My name is Mark Goodfield. Welcome to The Blunt Bean Counter ™, a blog that shares my thoughts on income taxes, finance and the psychology of money. I am a Chartered Professional Accountant and a partner with a National Accounting Firm in Toronto. This blog is meant for everyone, but in particular for high net worth individuals and owners of private corporations. The views and opinions expressed in this blog are written solely in my personal capacity and cannot be attributed to the accounting firm with which I am affiliated. My posts are blunt, opinionated and even have a twist of humor/sarcasm. You've been warned.

Monday, June 24, 2013

Paying Cash to Avoid HST– What’s in it for the Contractor/Service Provider?

A few weeks ago while waiting in line at the bank, I overhead a customer in front of me bragging to his friend about how he had saved several hundred dollars in HST by paying a painter in cash. I thought to myself, besides being illegal, this guy was totally oblivious to additional tax benefits he had conveyed upon the service person by paying him the full price of the service, sans HST. So, I thought today, I would discuss the overlooked aspect of why (other than competitive pressures) any supplier, service provider, contractor, professional etc. would agree to an illegal act by accepting cash for their services?

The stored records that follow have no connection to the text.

Paper: PMC12076812
Gene lists read by software from the paper's tables and supplementary files (Rummagene). Names were converted to human gene symbols, whatever the organism studied; row order is not kept.

Column: 40164_2025_663_MOESM2_ESM.xlsx-Supp_table_6-Supplementary_Table_6_Full_gene_list_of_the_Fusioncapture_panel
Genes (42): ABI1 ABL1 ABL2 ACSL6 ADCY9 AFF1 AFF3 AFF4 AKT3 ARHGAP26 ARHGEF12 ARID1A ARNT ASXL1 ASXL2 ATF1 ATF7IP ATG5 ATIC AUTS2 BAALC BCL10 BCL11A BCL11B BCL3 BCL6 BCL7A BCL9 BCOR BIRC3 BLNK BMF BTG1 BTK CAMTA1 CARS1 CBFA2T3 CBFB CBL CCNB3 CCND1 CCND2

Column: 40164_2025_663_MOESM2_ESM.xlsx-Supp_table_6-Unnamed_1
Genes (48): CCND3 CD22 CD274 CD28 CD79B CDK6 CDKN2A CDX2 CEBPA CEBPE CEP85L CHD1 CHIC2 CHN1 CHST11 CIC CIITA CLP1 CLTC CLTCL1 CNTRL COL1A1 CREB1 CREB3L1 CREB3L2 CREBBP CRLF2 CSF1 CSF1R CSF3R CTCF CTLA4 CTNNB1 CUX1 DAZAP1 DDIT3 DDX10 DDX6 DEK DENND3 DGKH DNMT3A DUSP22 DUX4 EBF1 EIF2B1 EIF4A2 ELF4

Column: 40164_2025_663_MOESM2_ESM.xlsx-Supp_table_6-Unnamed_2
Genes (43): CEP43 ELL ELMO1 ELN EMC7 EML4 ENTPD1 EP300 EPOR EPS15 ERBB2 ERG ETS1 ETV1 FBN3 FBRSL1 FBXW2 FBXW7 FCGR2B FCRL4 FER FEV FIP1L1 FLI1 FLT3 FLT3LG FNBP1 FOXO1 FOXO3 FOXO4 FOXP1 FSTL3 FUS FUT8 GAS7 GATA2 GLI1 GLIS2 GMPS GPHN GPI HAVCR2 HERPUD1

Column: 40164_2025_663_MOESM2_ESM.xlsx-Supp_table_6-Unnamed_3
Genes (48): H4C9 HEY1 HIP1 HLF HMGA1 HMGA2 HNRNPUL1 HOXA10 HOXA11 HOXA13 HOXA3 HOXA9 HOXC11 HOXC13 HOXD11 HOXD13 HSP90AA1 HSP90AB1 IKZF1 IKZF3 IL16 IL21R IL2RB IL3 IQGAP2 IRF4 IRS4 ITK ITPKB JAK1 JAK2 JAK3 JAZF1 KAT6A KDM2B KDM5A KDM6A KDSR KIF5B KLK11 KMT2D KRAS LASP1 LCK LCP1 LMO1 LMO2 LPP

Column: 40164_2025_663_MOESM2_ESM.xlsx-Supp_table_6-Unnamed_4
Genes (43): AFDN IRAG2 LYL1 MAF MAFB MALT1 MAP2K4 MBNL1 MECOM MEF2D METRNL MLF1 MLLT1 MLLT10 MLLT11 MLLT3 MLLT6 MME MN1 MNX1 MRTFA MSI2 MSN MTCP1 MUC1 MYH11 MYH9 NACA NBEA NCOA2 NDRG1 NEK6 NF1 NF2 NFKB2 NIN NKX2-1 NONO NOTCH1 NPM1 NR4A3 NRAS NSD1

Column: 40164_2025_663_MOESM2_ESM.xlsx-Supp_table_6-Unnamed_5
Genes (45): NSD2 NUMA1 NUP214 NUP98 NUTM2A OLIG2 OMD P2RY8 PAFAH1B2 PAX3 PAX5 PAX7 PBX1 PCM1 PCSK7 PDCD1 PDCD1LG2 PDE4DIP PDGFB PDGFRB PER1 PHF1 PICALM PIM1 PIM3 PLAG1 PML POU2AF1 PPFIBP1 PPP1CB PRDM1 PRDM16 PRRC1 PRRX1 PSIP1 PSMB2 PSMB4 PTCH1 PTK2B PTK7 PTPN1 PUM1 RAB7A RABEP1 RAD51B

Column: 40164_2025_663_MOESM2_ESM.xlsx-Supp_table_6-Unnamed_6
Genes (46): RALGDS RANBP2 RAP1GDS1 RB1 RBM15 RCSD1 REEP5 RHOH RNF213 RPL22 RPN1 RUNX1 RUNX1T1 RUNX2 SEC31A SEPTIN5 SEPTIN6 SEPTIN9 SERPINA9 SET SETBP1 SF3B1 SH3BP5 SH3GL1 SKI SLAMF7 SLC1A2 SNRPD3 SNX29 SPI1 SQSTM1 SRSF3 SS18 SS18L1 SSBP2 SSX1 SSX2 SSX4 STAG2 STAT5B STAT6 STIL STRN3 SYK TAF15 TAL1

Column: 40164_2025_663_MOESM2_ESM.xlsx-Supp_table_6-Unnamed_7
Genes (44): NSD3 TAL2 TBL1XR1 TCF12 TCF3 TCF7 TCL1A TEC TET1 TFE3 TFG TFPT TFRC TLX1 TLX3 TNFRSF11A TNIP1 TOP1 TP53 TP63 TPM3 TPM4 TPR TRIM24 TRIM27 TRIP11 TTL TYK2 USP6 VCP VPS29 WT1 WWTR1 XIAP YPEL5 YWHAE ZAP70 ZBTB16 ZCCHC7 ZEB2 ZFAND3 ZMYM2 ZNF384 ZNF521

Column: 40164_2025_663_MOESM2_ESM.xlsx-Supp_table_7-Supplementary_Table_7_Full_gene_list_of_the_Onco_PanScan_panel
Genes (793): A2M ABCB4 ABL1 ABL2 ABRAXAS1 ACTL6A ACTL6B ACVR1 ACVR1B ACVR2A ADGRA2 ADGRB1 ADGRB2 ADGRB3 AGO2 AIP AKAP9 AKT1 AKT2 AKT3 ALB ALOX12B AMER1 ANGPT1 ANGPT2 ANKRD11 APC APCDD1 APOB AR ARAF ARFRP1 ARID1A ARID1B ARID2 ARID5B ASCL2 ASCL4 ASXL1 ASXL2 ATF1 ATIC ATM ATR ATRX AURKA AURKB AXIN1 AXIN2 AXL B2M B4GALT3 BABAM1 BACH1 BAK1 BAP1 BARD1 BBC3 BCL10 BCL2A1 BCL2L1 BCL2L11 BCL2L2 BCL6 BCOR BCORL1 BIRC3 BLM BMPR1A BRCA1 BRCA2 BRD4 BRD7 BRIP1 BTG1 BTG2 BTK BUB1B C1QA C1R C1S CALR CARD11 CARM1 CASP8 CBFB CBL CBLB CBR1 CCN6 CCND1 CCND2 CCND3 CCNE1 CCNQ CD22 CD274 CD276 CD70 CD74 CD79A CD79B CDC25C CDC42 CDC73 CDH1 CDH23 CDK12 CDK2 CDK4 CDK6 CDK8 CDKN1A CDKN1B CDKN1C CDKN2A CDKN2B CDKN2C CDX2 CEBPA CENPA CFH CFHR1 CFHR2 CFLAR CHD2 CHD4 CHD7 CHEK1 CHEK2 CHUK CIC COP1 CRBN CREBBP CRKL CRLF2 CROT CSDE1 CSF1R CSF3R CTCF CTLA4 CTNNA1 CTNNB1 CUL3 CUL4A CUL4B CXCR4 CYLD CYP17A1 CYSLTR2 DAPK1 DAXX DDB2 DDR1 DDR2 DDX3X DICER1 DIS3 DIS3L2 DNAJB1 DNMT1 DNMT3A DNMT3B DOT1L DPYD DROSHA DUSP4 DUSP6 E2F3 EDNRA EED EGFL7 EGR3 EIF1AX EIF4A2 EIF4E ELAC2 ELANE ELF3 ELOC EML4 EMSY EP300 EPAS1 EPCAM EPHA2 EPHA3 EPHA4 EPHA5 EPHA7 EPHB1 EPHB2 EPHB4 EPHB6 ERBB2 ERBB3 ERBB4 ERCC1 ERCC2 ERCC3 ERCC4 ERCC5 ERF ERG ERRFI1 ESR1 ETV1 EXT1 EXT2 EZH1 EZH2 EZR F8 FAM135B FANCA FANCB FANCC FANCD2 FANCE FANCF FANCG FANCI FANCL FANCM FAS FAT1 FAT3 FAT4 FBXW7 FCGR1A FCGR2A FCGR2B FCGR2C FCGR3A FCGR3B FGA FGF10 FGF12 FGF14 FGF19 FGF23 FGF3 FGF4 FGF6 FGF7 FGFR4 FH FHIT FLCN FLT1 FLT3 FLT4 FNTA FOXA1 FOXA2 FOXL2 FOXO1 FOXP1 FPGS FRK FUBP1 FYN FZR1 GAB2 GABRA6 GALNT12 GATA1 GATA2 GATA3 GATA4 GATA6 GDF1 GDF15 GEN1 GID4 GJB2 GLI1 GLI3 GNA11 GNA13 GNAQ GNAS GNRHR GPC3 GPR101 GPS2 GREM1 GRIN2A GRM3 GSK3B H1-2 H2BC5 H3-3A H3-3B H3-4 H3-5 H3C1 H3C10 H3C11 H3C12 H3C13 H3C14 H3C2 H3C3 H3C4 H3C6 H3C7 H3C8 HCK HDAC1 HDAC2 HDAC3 HDAC4 HDAC8 HDAC9 HES1 HGF HIF1A HLA-A HLA-B HLA-C HMBS HNF1A HNF4A HOXB13 HRAS HRH2 HSD17B3 HSD3B1 HSD3B2 HSP90AA1 HSPA4 HUWE1 ICOSLG ID3 IDH1 IDH2 IFNAR1 IFNAR2 IFNGR1 IFNGR2 IGF1 IGF1R IGF2 IGF2R IKBKB IKBKE IKZF1 IL10 IL6R IL6ST IL7R INHA INHBA INPP4A INPP4B INPPL1 INSR IRF2 IRF4 IRS1 IRS2 ITGB2 ITK JAK1 JAK2 JAK3 JUN KAT6A KDM5A KDM5C KDM6A KDR KEAP1 KEL KIF1B KIF5B KIT KLF4 KLF5 KLHL6 KMT2B KMT2C KMT2D KMT2E KMT5A KNSTRN KRAS LASP1 LATS1 LATS2 LCK LIMK1 LMO1 LRP1B LTK LYN LZTR1 MACF1 MAF MALT1 MAML1 MAP2K1 MAP2K2 MAP2K3 MAP2K4 MAP3K1 MAP3K13 MAP3K14 MAPK1 MAPK3 MAPK8 MAPK8IP1 MAPKAP1 MAX MC1R MCL1 MDC1 MDM2 MDM4 MECOM MED12 MEF2B MEN1 MERTK MGA MITF MKNK1 MLH1 MLH3 MPL MRE11 MS4A1 MSH2 MSH3 MSH4 MSH5 MSH6 MSI1 MSI2 MSR1 MST1 MST1R MTAP MTOR MTUS1 MUC1 MUTYH MYCL MYCN MYD88 MYH9 MYOD1 NAT1 NAT2 NBN NCOA3 NCOR1 NCOR2 NEGR1 NEK11 NF1 NF2 NFATC2 NFE2L1 NFE2L2 NFE2L3 NFKBIA NKX2-1 NKX3-1 NOTCH1 NOTCH3 NOTCH4 NPM1 NR3C1 NRAS NRG1 NRG3 NSD1 NSD2 NSD3 NT5C2 NTHL1 NUBPL NUF2 NUP93 NUTM1 P2RY8 PAK1 PAK3 PAK5 PALB2 PALLD PARP1 PARP2 PARP3 PARP4 PAX5 PBRM1 PCBP1 PDCD1 PDCD1LG2 PDE11A PDE4DIP PDGFRB PDK1 PDPK1 PGR PHF20L1 PHF6 PHOX2B PIK3C2B PIK3C2G PIK3C3 PIK3CA PIK3CB PIK3CD PIK3CG PIK3R1 PIK3R2 PIK3R3 PIM1 PLCG1 PLCG2 PLK1 PLK2 PMAIP1 PMS1 PMS2 PNRC1 POLD1 POLE POLH POT1 PPARG PPM1D PPP2R1A PPP2R2A PPP4R2 PPP6C PRDM1 PRDM14 PREX2 PRKAA1 PRKACA PRKACB PRKAR1A PRKCA PRKCB PRKCG PRKCI PRKD1 PRKDC PRKN PROKR2 PRSS1 PRSS8 PSMB1 PSMB2 PSMB5 PTCH1 PTCH2 PTEN PTK2 PTP4A1 PTP4A3 PTPN11 PTPN13 PTPRB PTPRD PTPRO PTPRS PTPRT QKI RAB35 RAC1 RAC2 RAD21 RAD50 RAD51 RAD51B RAD51C RAD51D RAD52 RAD54L RARB RARG RASA1 RB1 RBL1 RBM10 RECQL RECQL4 REL RELA RGPD3 RHBDF2 RHEB RHOA RICTOR RIT1 RNASEL RNF43 ROBO1 ROCK1 RPA1 RPL22 RPL5 RPS14 RPS6KA3 RPS6KA4 RPS6KB1 RPS6KB2 RPTOR RRAGC RRAS RRAS2 RSPO2 RTEL1 RUNX1 RUNX1T1 RUNX3 RXRA RXRB RXRG RYBP SBDS SDC4 SDHA SDHAF2 SDHB SDHC SDHD SEMA3A SEMA3E SERPINB3 SERPINB4 SESN1 SESN2 SESN3 SETBP1 SETD2 SF1 SF3B1 SGK1 SH2B3 SH2D1A SHOC2 SHQ1 SIX1 SLAMF7 SLC34A2 SLC4A1 SLIT2 SLX4 SMAD2 SMAD3 SMAD4 SMAD7 SMARCA1 SMARCA2 SMARCA4 SMARCAL1 SMARCB1 SMARCC1 SMARCC2 SMARCD1 SMARCE1 SMC1A SMC3 SMCHD1 SMO SMYD3 SNCAIP SOCS1 SOS1 SOX10 SOX17 SOX2 SOX9 SPEN SPOP SPRED1 SPRY4 SPTA1 SRC SRCAP SRD5A2 SRSF2 SSTR2 STAG2 STAT1 STAT2 STAT3 STAT4 STAT5A STAT5B STAT6 STK11 STK40 SUFU SUZ12 SYK TACC3 TAF1 TAP1 TAP2 TBL1XR1 TBX3 TCF12 TCF3 TCF7L2 TEK TENT5C TERT TET1 TET2 TFG TGFBR1 TGFBR2 THADA TIPARP TLR4 TMEM127 TNFAIP3 TNFRSF14 TNFRSF8 TNFSF11 TNFSF13B TOP1 TOP2A TOP3A TP53 TP53BP1 TP63 TP73 TPM3 TPMT TRAF2 TRAF7 TRPS1 TRRAP TSC1 TSC2 TSHR TSHZ2 TTF1 TUBA1A TUBB TUBD1 TUBE1 TUBG1 TYR TYRO3 U2AF1 UGT1A1 UPF1 UROD USP12 USP48 USP8 VEGFA VEGFB VEZF1 VHL VTCN1 WAS WEE1 WHR1 WNT10A WNT10B WNT7B WRN WT1 WWTR1 XIAP XPA XPC XPO1 XRCC1 XRCC2 XRCC3 YAP1 YES1 ZFHX3 ZNF148 ZNF217 ZNF521 ZNF703 ZNRF3 ZRSR2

This question brought me back to an article Roma Luciw of the Globe and Mail wrote in September, 2012, titled “Most Canadians have paid under the table to avoid tax" in which she stated that “Most Canadians have paid cash in order to avoid the sting of taxes – and they don’t feel bad about it either, according to a new poll.” Roma noted that for 2008, Statistics Canada reported the underground economy in Canada to be in the ballpark of $36 billion dollars – a staggering figure.

I was quoted in Roma’s article as saying the following: “Retailers and contractors who get paid under the table are clearly evading income tax. They would not only be subject to income tax on any sales not reported but potentially subject to penalties for tax evasion." I also suggested that "Contractors and retailers run the risk that consumers will snitch on them to the CRA, if the good or service does not meet their expectations, while consumers risk having no legal recourse without an invoice for the goods or services.”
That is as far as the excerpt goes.